My own experience with medical rudeness is not uncommon, according to Dr. Lyle Fettig, who conducted a survey of patients at a teaching hospital affiliated with Yale University School of Medicine. His study included hospitalized patients as well as physicians of various levels of training (intern, resident, and attending). Patients were interviewed on the day of hospital discharge, and the physicians were interviewed towards the end of their inpatient month.
His key findings:
- Only 18% of patients knew the name of the physician in charge of their care (but most physicians assumed that all patients knew)
- 43% of patients could not state their reason for their admission (but most physicians assumed their patients understood diagnoses “at least somewhat well“)
- 90% of patients reported not being told about any adverse side effects of new medications
- Physicians were more likely to report that they occasionally spoke in front of patients without including them in the conversation
- 58% of patients described physician explanations as “incomprehensible”
- Over half of patients reported having anxiety or fears while hospitalized, and of those, a majority indicated that a physician never discussed these fears (yet only 2% of physicians reported never discussing patient fears)
Dr. Michael W. Kahn wrote about the need for doctors to smarten up their interpersonal skills for The New England Journal of Medicine. (1)
“Patients ideally deserve to have a compassionate doctor, but might they be satisfied with one who is simply well-behaved?
“When I hear patients complain about doctors, their criticism often has nothing to do with not feeling understood or empathized with. Instead, they object that ‘he just stared at his computer screen’ or ‘she never smiles’ or ‘I had no idea who I was talking to’.
“I believe that medical education and postgraduate training should place more emphasis on this aspect of the doctor–patient relationship — what I would call ‘etiquette-based medicine.’
“There have been many attempts to foster empathy, curiosity, and compassion in clinicians, but none that I know of to systematically teach good manners. The very notion of good manners may seem quaint or anachronistic, but it is at the heart of the mission of other service-related professions.
“The goals of a doctor differ in obviously important ways from those of a Nordstrom’s employee, but why shouldn’t the clinical encounter similarly emphasize the provision of customer satisfaction through explicit actions? “
Here, for instance, is Dr. Kahn’s staff checklist for the first meeting with a hospitalized patient:
1. Ask permission to enter the room – then wait for an answer.
2. Introduce yourself, showing ID badge.
3. Shake hands (wear glove if needed).
4. Sit down. Smile if appropriate.
5. Briefly explain your role on the team.
6. Ask the patient how he or she is feeling.
“Such a checklist has the advantages of being clear, efficient to teach and evaluate, and easy for trainees to practice. It does not address the way the health care provider feels, only how he or she behaves; it provides guidance for trainees whose bedside skills need the most improvement.
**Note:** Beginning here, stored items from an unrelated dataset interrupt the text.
# Quorum sensing - Lysinibacillus fusiformis
KEGG pathway lfu02024
Organism: Lysinibacillus fusiformis (Prokaryotes > Bacteria > Bacilli > Lysinibacillus)
Class: Cellular Processes > Cellular community - prokaryotes

[Interactions and regulation (reference wiring, genes placed by orthology)]
* HR49_06880 [agrC] activates HR49_06885 [agrA] by phosphorylation.
* HR49_06885 [agrA] induces expression of HR49_06885 [agrA], HR49_06880 [agrC] and HR49_06875 [agrB].
* HR49_17745 [luxS] is linked to R-THMF (relation type not given).
* HR49_06875 [agrB] is linked to HR49_06880 [agrC] via GBAP.
* HR49_06885 [agrA] induces expression of HR49_11295 [sspA].
* HR49_08750 [comX] is linked to HR49_13145 [comP]/HR49_02405 [comP] via ComX pheromone.
* HR49_13145 [comP]/HR49_02405 [comP] activates HR49_13150 [comA]/HR49_02410 [comA] by phosphorylation.
* HR49_21120 [spo0F] activates HR49_08970 [spo0A] by phosphorylation.
* HR49_07195 [spo0B] activates HR49_08970 [spo0A] by phosphorylation.

[Genes]
* HR49_17745: S-ribosylhomocysteinase [K07173; EC 4.4.1.21]
* HR49_17930: RNA chaperone Hfq [K03666]
* HR49_07290: anthranilate synthase [K01657; EC 4.1.3.27]
* HR49_08355: anthranilate synthase subunit I [K01657; EC 4.1.3.27]
* HR49_08360: anthranilate synthase subunit II [K01658; EC 4.1.3.27]
* HR49_11970: PhzF family phenazine biosynthesis protein [K06998; EC 5.3.3.17]
* HR49_08110: XRE family transcriptional regulator [K07667]
* HR49_18015: ABC transporter substrate-binding protein [K02055]
* HR49_18000: ABC transporter permease [K02053]
* HR49_18005: ABC transporter permease [K02054]
* HR49_17995: ABC transporter ATP-binding protein [K02052]
* HR49_00625: ethanolamine utilization protein EutJ [K01999]
* HR49_00630: ABC transporter permease [K01997]
* HR49_11400: ABC transporter permease [K01997]
* HR49_00635: ABC transporter [K01998]
* HR49_11405: branched-chain amino acid ABC transporter permease [K01998]
* livG (HR49_00640): leucine/isoleucine/valine transporter ATP-binding subunit [K01995]
* HR49_11390: branched-chain amino acid ABC transporter substrate-binding protein [K01995]
* HR49_00645: amino acid ABC transporter ATPase [K01996]
* HR49_11395: branched-chain amino acid ABC transporter ATP-binding protein [K01996]
* HR49_09625: beta-lactamase [K13075; EC 3.1.1.81]
* HR49_04475: long-chain fatty acid--CoA ligase [K01897; EC 6.2.1.3]
* HR49_03675: AMP-dependent synthetase [K01897; EC 6.2.1.3]
* HR49_06680: long-chain fatty acid--CoA ligase [K01897; EC 6.2.1.3]
* HR49_17485: GTP cyclohydrolase [K01497; EC 3.5.4.25]
* HR49_17480: 5-amino-6-(5-phosphoribosylamino)uracil reductase [K11752; EC 3.5.4.26, 1.1.1.193]
* HR49_06875: ABC transporter permease [K07813]
* HR49_06880: accessory gene regulator AgrC [K07706; EC 2.7.13.3]
* HR49_06885: histidine kinase [K07707]
* HR49_06535: alveolysin [K11031]
* HR49_14850: peptide ABC transporter substrate-binding protein [K15580]
* HR49_18830: ABC transporter substrate-binding protein [K15580]
* HR49_02825: peptide ABC transporter substrate-binding protein [K15580]
* HR49_14845: peptide ABC transporter permease [K15581]
* HR49_18835: peptide ABC transporter permease [K15581]
* HR49_02845: peptide ABC transporter permease [K15581]
* HR49_14840: ABC transporter permease [K15582]
* HR49_18840: diguanylate cyclase [K15582]
* HR49_02840: peptide ABC transporter permease [K15582]
* HR49_14835: peptide ABC transporter ATP-binding protein [K15583]
* HR49_18845: peptide ABC transporter ATP-binding protein [K15583]
* HR49_14830: peptide ABC transporter ATP-binding protein [K10823]
* HR49_18850: peptide ABC transporter ATP-binding protein [K10823]
* HR49_15520: peptide ABC transporter substrate-binding protein [K02035]
* HR49_19945: lipoprotein [K02035]
* HR49_05830: peptide ABC transporter substrate-binding protein [K02035]
* HR49_09180: peptide ABC transporter substrate-binding protein [K02035]
* HR49_18855: ABC transporter substrate-binding protein [K02035]
* HR49_05995: ABC transporter substrate-binding protein [K02035]
* HR49_03875: peptide ABC transporter substrate-binding protein [K02035]
* HR49_15120: DNA-binding protein [K02035]
* HR49_13065: peptide ABC transporter substrate-binding protein [K02035]
* HR49_15515: ABC transporter permease [K02033]
* HR49_19935: peptide ABC transporter permease [K02033]
* HR49_05835: glutathione ABC transporter permease [K02033]
* HR49_09185: peptide ABC transporter permease [K02033]
* HR49_18865: peptide ABC transporter permease [K02033]
* HR49_05985: peptide ABC transporter permease [K02033]
* HR49_03880: peptide ABC transporter permease [K02033]
* HR49_15115: peptide ABC transporter permease [K02033]
* HR49_13060: peptide ABC transporter permease [K02033]
* HR49_15510: peptide ABC transporter permease [K02034]
* HR49_19940: peptide ABC transporter permease [K02034]
* HR49_05840: peptide ABC transporter permease [K02034]
* HR49_09190: diguanylate cyclase [K02034]
* HR49_13055: peptide ABC transporter permease [K02034]
* HR49_18860: peptide ABC transporter permease [K02034]
* HR49_05990: diguanylate cyclase [K02034]
* HR49_03885: peptide ABC transporter permease [K02034]
* HR49_15110: peptide ABC transporter permease [K02034]
* HR49_13050: peptide ABC transporter ATP-binding protein [K02031]
* HR49_05845: peptide ABC transporter ATP-binding protein [K02031]
* HR49_15535: peptide ABC transporter ATP-binding protein [K02031]
* HR49_19930: ABC transporter ATP-binding protein [K02031]
* HR49_21435: peptide ABC transporter ATP-binding protein [K02031]
* HR49_09195: peptide ABC transporter ATP-binding protein [K02031]
* HR49_18875: peptide ABC transporter ATPase [K02031]
* HR49_05980: peptide ABC transporter ATP-binding protein [K02031]
* HR49_03865: peptide ABC transporter ATP-binding protein [K02031]
* HR49_15135: peptide ABC transporter ATP-binding protein [K02031]
* HR49_13045: peptide ABC transporter ATP-binding protein [K02032]
* HR49_05850: peptide ABC transporter substrate-binding protein [K02032]
* HR49_15530: peptide ABC transporter ATPase [K02032]
* HR49_09200: peptide ABC transporter substrate-binding protein [K02032]
* HR49_03870: peptide ABC transporter ATPase [K02032]
* HR49_02575: OxaA precursor [K03217]
* HR49_21220: OxaA precursor [K03217]
* HR49_00105: OxaA-like protein precursor [K03217]
* HR49_11295: hypothetical protein [K01318; EC 3.4.21.19]
* HR49_09275: peptidase S8 [K14645; EC 3.4.21.-]
* HR49_08750: competence protein ComX [K02253]
* HR49_02395: transcriptional regulator [K02251]
* HR49_13145: histidine kinase [K07680; EC 2.7.13.3]
* HR49_02405: histidine kinase [K07680; EC 2.7.13.3]
* HR49_13150: regulator [K07691]
* HR49_02410: regulator [K07691]
* HR49_20235: regulatory protein [K02250]
* HR49_20245: competence protein [K02250]
* HR49_07280: preprotein translocase subunit SecD [K12257]
* HR49_00790: preprotein translocase subunit SecE [K03073]
* HR49_04720: preprotein translocase subunit SecG [K03075]
* HR49_00990: preprotein translocase subunit SecY [K03076]
* HR49_07255: preprotein translocase subunit YajC [K03210]
* secA (HR49_20720): preprotein translocase subunit SecA [K03070; EC 7.4.2.8]
* HR49_20250: preprotein translocase subunit SecA [K03070; EC 7.4.2.8]
* HR49_18650: cell division protein FtsY [K03110]
* HR49_18640: signal recognition particle [K03106; EC 3.6.5.4]
* HR49_20685: chemotaxis protein CheY [K07692]
* HR49_21120: chemotaxis protein CheY [K02490]
* HR49_07195: sporulation protein [K06375; EC 2.7.-.-]
* HR49_08970: chemotaxis protein CheY [K07699]
* HR49_04070: transcriptional regulator [K20480]
* HR49_06830: lanthionine biosynthesis protein [K20483; EC 3.13.2.4]
* HR49_14475: histidine kinase [K20487; EC 2.7.13.3]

“The list can be modified to address a variety of clinical situations: explaining an ongoing workup, delivering bad news, preparing for discharge, etc.”
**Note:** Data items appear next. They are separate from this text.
# RNA processing > messenger ribonucleoparticle (mRNP) export

Organism: Glycine max
Source: MapMan bin assignment (PLAZA 5.0)

RNA processing > messenger ribonucleoparticle (mRNP) export > TREX/THO mRNP trafficking complex (37):
- LOC100801491 (THO complex subunit 4D)
- LOC100791970 (protein MODIFIER OF SNC1 11)
- LOC100785358 (DEAD-box ATP-dependent RNA helicase 15)
- Glyma.18G288400
- LOC100817317 (THO complex subunit 4A)
- LOC100795279 (SMR domain-containing protein At5g58720)
- LOC100813826 (zinc finger CCCH domain-containing protein 34)
- LOC100813001 (THO complex subunit 5B)
- LOC102669253 (zinc finger CCCH domain-containing protein 17)
- LOC100806423 (THO complex subunit 6)
- LOC100808957 (DEAD-box ATP-dependent RNA helicase 15)
- LOC100815497 (uncharacterized LOC100815497)
- LOC100808122 (putative nuclear RNA export factor SDE5)
- LOC100816435 (protein MODIFIER OF SNC1 11)
- LOC100816115 (THO complex subunit 5A)
- LOC100818723 (pheophytinase, chloroplastic)
- LOC100817413 (THO complex subunit 2)
- LOC100820024 (WD40 domain-containing protin)
- LOC100775509 (THO complex subunit 5A)
- LOC100796232 (DEAD-box ATP-dependent RNA helicase 15)
- LOC100782507 (THO complex subunit 3)
- LOC100787836 (zinc finger CCCH domain-containing protein 17)
- LOC100791618 (SMR domain-containing protein At5g58720)
- LOC100781588 (THO complex subunit 5B)
- LOC100792282 (zinc finger CCCH domain-containing protein 34)
- LOC100305782 (uncharacterized LOC100305782)
- Glyma.07G081200
- LOC100790946 (THO complex subunit 2)
- LOC100781333 (THO complex subunit 1)
- LOC100783192 (THO complex subunit 7A)
- LOC100775827 (THO complex subunit 4A)
- LOC100820344 (THO complex subunit 4D)
- LOC102659628 (uncharacterized LOC102659628)
- LOC100783362 (THO complex subunit 4A)
- LOC100785926 (THO complex subunit 4B)
- LOC100812126 (THO complex subunit 3)
- LOC100799082 (DEAD-box ATP-dependent RNA helicase 15)

RNA processing > messenger ribonucleoparticle (mRNP) export > TREX-2 mRNP trafficking complex (15):
LOC100818906, LOC100781018, LOC100777150, LOC100778996, LOC100817836, LOC100499672, LOC100817727, LOC100783945, LOC100804185, LOC100500106, LOC100802804, LOC100793857, LOC100795595, LOC100794671, LOC100306674

RNA processing > messenger ribonucleoparticle (mRNP) export > mRNP remodeling (5):
LOC100794048, LOC100802744, LOC100806517, LOC100784739, Glyma.18G013000

Identifier: 16.10
Parent terms: is a RNA processing
Child terms with annotated genes: RNA processing > messenger ribonucleoparticle (mRNP) export > TREX/THO mRNP trafficking complex (37); RNA processing > messenger ribonucleoparticle (mRNP) export > TREX-2 mRNP trafficking complex (15); RNA processing > messenger ribonucleoparticle (mRNP) export > mRNP remodeling (5)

NOTE FROM CAROLYN: I wrote much more about exam room etiquette in my book, “A Woman’s Guide to Living with Heart Disease” . You can ask for it at your local bookshop, or order it online (paperback, hardcover or e-book) at Amazon, or order it directly from my publisher, Johns Hopkins University Press; use their code HTWN to save 20% off the list price when you order).
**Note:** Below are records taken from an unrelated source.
Cholesterol biosynthesis II (via 24,25-dihydrolanosterol)

Organism: Erythranthe guttata
Source: Plant Reactome R-MGU-1119286; GO: obsolete cholesterol biosynthetic process via 24,25-dihydrolanosterol (GO:0033488)

Inferred computationally, by protein orthology, from the curated rice pathway; names of forms and residue numbers follow that pathway's proteins.

Part of: Fatty acid and lipid metabolism

Steps, following the curated links (steps without a link are placed after those that make their inputs):

1. 4,4-dimethyl-5alpha-cholesta-8-en-3-beta-ol+O2+NAD(P)H->4alpha-hydroxymethyl-4beta-methyl-5alpha-cholesta-8-en-3beta-ol+H2O+NAD(P)+
4,4-dimethyl-5alpha-cholesta-8-en-3-beta-ol + O2 + NAD(P)H → 4alpha-hydroxymethyl-4beta-methyl-5alpha-cholesta-8-en-3beta-ol + H2O + NAD(P)+
Location: cytosol
Catalysed by: Migut.D00873.1, C-4 methylsterol oxidase activity (EC 1.14.18.9)
Where:
  NAD(P)H = any of NADH, NADPH
  NAD(P)+ = any of NAD+, NADP+
Followed by: step 2

2. 4alpha-hydroxymethyl-4beta-methyl-5alpha-cholesta-8-en-3beta-ol+O2+NAD(P)H->4alpha-formyl-4beta-methyl-5alpha-cholesta-8-en-3beta-ol+H2O+NAD(P)+
4alpha-hydroxymethyl-4beta-methyl-5alpha-cholesta-8-en-3beta-ol + O2 + NAD(P)H → 4alpha-formyl-4beta-methyl-5alpha-cholesta-8-en-3beta-ol + H2O + NAD(P)+
Location: cytosol
Catalysed by: Migut.D00873.1, C-4 methylsterol oxidase activity (EC 1.14.18.9)
Followed by: step 3

3. 4alpha-formyl-4beta-methyl-5alpha-cholesta-8-en-3beta-ol+O2+NAD(P)H->4alpha-carboxy-4beta-methyl-5alpha-cholesta-8-en-3beta-ol+H2O+NAD(P)+
4alpha-formyl-4beta-methyl-5alpha-cholesta-8-en-3beta-ol + O2 + NAD(P)H → 4alpha-carboxy-4beta-methyl-5alpha-cholesta-8-en-3beta-ol + H2O + NAD(P)+
Location: cytosol
Catalysed by: Migut.D00873.1, C-4 methylsterol oxidase activity (EC 1.14.18.9)

4. 4alpha-methyl-cholesta-8-enol+O2+NAD(P)H->4alpha-hydroxymethyl-5alpha-cholesta-8-en-3beta-ol+H2O+NAD(P)+
4alpha-methyl-cholesta-8-enol + O2 + NAD(P)H → 4alpha-hydroxymethyl-5alpha-cholesta-8-en-3beta-ol + H2O + NAD(P)+
Location: cytosol
Catalysed by: Migut.D00873.1, C-4 methylsterol oxidase activity (EC 1.14.18.9)
Followed by: step 5

5. 4alpha-hydroxymethyl-5alpha-cholesta-8-en-3beta-ol+O2+NAD(P)H->4alpha-formyl-5alpha-cholesta-8-en-3beta-ol+H2O+NAD(P)+
4alpha-hydroxymethyl-5alpha-cholesta-8-en-3beta-ol + O2 + NAD(P)H → 4alpha-formyl-5alpha-cholesta-8-en-3beta-ol + H2O + NAD(P)+
Location: cytosol
Catalysed by: Migut.D00873.1, C-4 methylsterol oxidase activity (EC 1.14.18.9)
Followed by: step 6

6. 4alpha-formyl-5alpha-cholesta-8-en-3beta-ol+O2+NAD(P)H->4alpha-carboxy-5alpha-cholesta-8-en-3beta-ol+H2O+NAD(P)+
4alpha-formyl-5alpha-cholesta-8-en-3beta-ol + O2 + NAD(P)H → 4alpha-carboxy-5alpha-cholesta-8-en-3beta-ol + H2O + NAD(P)+
Location: cytosol
Catalysed by: Migut.D00873.1, C-4 methylsterol oxidase activity (EC 1.14.18.9)

7. Farnesyl-diphosphate farnesyltransferase
FAPP → PPi + PSQPP
Location: cytosol
Catalysed by: Homologues of squalene synthetase (LOC_OS07G10130.1), obsolete farnesyl-diphosphate farnesyltransferase activity (EC 2.5.1.21)
Where:
  FAPP = 2-trans,6-trans-farnesyl diphosphate(3-)
  PSQPP = presqualene diphosphate
  Homologues of squalene synthetase (LOC_OS07G10130.1) = any of Migut.N01273.1, Migut.B00185.1
Followed by: step 8

8. presqualene diphosphate+NAD(P)H->squalene+NAD(P)++diphosphate
PSQPP + NAD(P)H → SQNE + NAD(P)+ + PPi
Location: cytosol
Catalysed by: Homologues of squalene synthetase (LOC_OS07G10130.1), obsolete farnesyl-diphosphate farnesyltransferase activity (EC 2.5.1.21)
Where:
  SQNE = squalene

9. zymostenol->lathosterol
ZSOL → lathosterol
Location: cytosol
Catalysed by: Migut.N00675.1, cholestenol delta-isomerase activity (EC 5.3.3.5)
Where:
  ZSOL = zymosterol
  lathosterol = 5alpha-cholest-7-en-3beta-ol

Participating genes (4): Migut.B00185.1, Migut.D00873.1, Migut.N00675.1, Migut.N01273.1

For more on exam room etiquette, see also:
(1) Etiquette-Based Medicine, Dr. Michael W. Kahn, M.D. N Engl J Med 2008; 358:1988-1989
* Dr. Kate Granger died on July 23, 2016. The physician who told her that her cancer had spread did not introduce himself, and did not make eye contact with her. She was so disturbed by his behaviour that she launched her #HelloMyNameIs campaign to encourage all health care staff to introduce themselves to their patients. RIP, Dr. Kate.